I think we are saying the same thing.i just think the pull back on AI will be dramatic unless something amazing happens very soon.
I just don’t see it. Both professionally and personally I’m producing so much more now. Back burner projects that weren’t worth months of my time are easily worth a few hours and $20 or whatever.
You’re probably already experienced at your job and using AI to enhance that, or at least using that experience to keep the AI results clean. That’s something you or a company would want to pay for but it has to be a lot more than today’s prices to make it profitable. Companies want to get more out of you, or get a better price/performance ratio (an AI that delivers cheaper than the equivalent human).
But current gen AIs are like eternal juniors, never quite ready to operate independently, never learning to become the expert that you are, they are practically frozen in time to the capabilities gained during training. Yet these LLMs replaced the first few rungs of the ladder so human juniors have a canyon to jump if they want the same progression you had. I’m seeing inexperienced people just using AI like a magic 8 ball. “The AI said whatever”. [0] LLMs are smart and cheap enough to undercut human juniors, especially in the hands of a senior. But they’re too dumb to ever become a senior. Where’s the big money in that? What company wants to pay for the “eternal juniors” workforce and whatever they save on payroll goes to procuring external seniors which they’re no longer producing internally?
So I’m not too sure a generation of people who have to compete against the LLMs from day 1 will really be producing “so much more” of value later on. Maybe a select few will. Without a big jump in model quality we might see “always junior” LLMs without seniors to enhance. This is not sustainable.
And you enhancing your carpentry skills for your free time isn’t what pays for the datacenters and some CEO’s fat paycheck.
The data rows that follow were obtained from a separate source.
Glycolysis in Cupriavidus necator (strain ATCC 17699 / DSM 428 / KCTC 22496 / NCIMB 10442 / H16 / Stanier 337) (Ralstonia eutropha)

Class: Carbohydrate degradation

Sub-pathway: D-glyceraldehyde 3-phosphate and glycerone phosphate from D-glucose
Step 4 of 4: Fructose-bisphosphate aldolase, chromosomal, gene cbbAC (H16_B1384), UniProt Q59100, EC 4.1.2.13
  beta-D-fructose 1,6-bisphosphate = D-glyceraldehyde 3-phosphate + dihydroxyacetone phosphate [RHEA:14729]
  Cofactors: Zn(2+)
Step 4 of 4: Fructose-bisphosphate aldolase, plasmid, gene cbbAP (PHG416), UniProt Q59101, EC 4.1.2.13
  beta-D-fructose 1,6-bisphosphate = D-glyceraldehyde 3-phosphate + dihydroxyacetone phosphate [RHEA:14729]
  Cofactors: Zn(2+)
  Function: Catalyzes the aldol condensation of dihydroxyacetone phosphate (DHAP or glycerone-phosphate) with glyceraldehyde 3-phosphate (G3P) to form fructose 1,6-bisphosphate (FBP) in gluconeogenesis and the reverse reaction in glycolysis.

Sub-pathway: D-glyceraldehyde 3-phosphate from glycerone phosphate
Step 1 of 1: Triosephosphate isomerase, gene tpiA (H16_A1047), UniProt Q0KCT2, EC 5.3.1.1
  D-glyceraldehyde 3-phosphate = dihydroxyacetone phosphate [RHEA:18585]
  Location: Cytoplasm
  Evidence for the pathway: by sequence model

Sub-pathway: pyruvate from D-glyceraldehyde 3-phosphate
Step 3 of 5: 2,3-bisphosphoglycerate-dependent phosphoglycerate mutase, gene gpmA (H16_A0332), UniProt Q0KET8, EC 5.4.2.11
  (2R)-2-phosphoglycerate = (2R)-3-phosphoglycerate [RHEA:15901]
  Function: Catalyzes the interconversion of 2-phosphoglycerate and 3-phosphoglycerate.
  Evidence for the pathway: by sequence model
Step 4 of 5: Enolase, gene eno (H16_A1188), UniProt Q0KCE2, EC 4.2.1.11
  (2R)-2-phosphoglycerate = phosphoenolpyruvate + H2O [RHEA:10164]
  Cofactors: Mg(2+)
  Location: Cytoplasm. Secreted. Cell surface
  Evidence for the pathway: by sequence model
2-deoxy-D-ribose 1-phosphate degradation in Thermus thermophilus (strain ATCC BAA-163 / DSM 7039 / HB27)

Class: Carbohydrate degradation

Sub-pathway: D-glyceraldehyde 3-phosphate and acetaldehyde from 2-deoxy-alpha-D-ribose 1-phosphate
Step 2 of 2: Deoxyribose-phosphate aldolase, gene deoC (TT_C0823), UniProt Q72JE9, EC 4.1.2.4
  2-deoxy-D-ribose 5-phosphate = D-glyceraldehyde 3-phosphate + acetaldehyde [RHEA:12821]
  Location: Cytoplasm
  Evidence for the pathway: by sequence model
Pathway: L-fucose degradation
Organism: Escherichia coli O6:K15:H31 (strain 536 / UPEC)

Class: Carbohydrate degradation

Sub-pathway: L-lactaldehyde and glycerone phosphate from L-fucose
Step 1 of 3: L-fucose isomerase, gene fucI (ECP_2785), UniProt Q0TE57, EC 5.3.1.25
  L-fucose = L-fuculose [RHEA:17233]
  Cofactors: Mn(2+)
  Location: Cytoplasm
  Evidence for the pathway: by sequence model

[0] I hire trainees/interns every year, and pore through hundreds of CVs and interviews for this. The quality of a significant portion of them has gone way down in the past years, coinciding with LLMs gaining popularity.
This is thoroughly debunked at this point. The frontier labs are profitable on the tokens they serve. They are negative when you bake in the training costs for the next generation.
So what. Fluctuations over a year or two are meaningless. Do you really believe that the constant-dollar price of an LLM token will be higher in 20 years?
I can see a world where energy costs rise at a rate faster than overall inflation, or are a leading indicator. In that scenario then yes I could see LLM token costs going up.
Lol are people like you going to be enough to support the large revenues? Nope.
A firm that see's rising operating expenses but no not enough increase in revenue will start to cut back on spending on LLMs and become very frugal (e.g. rationing).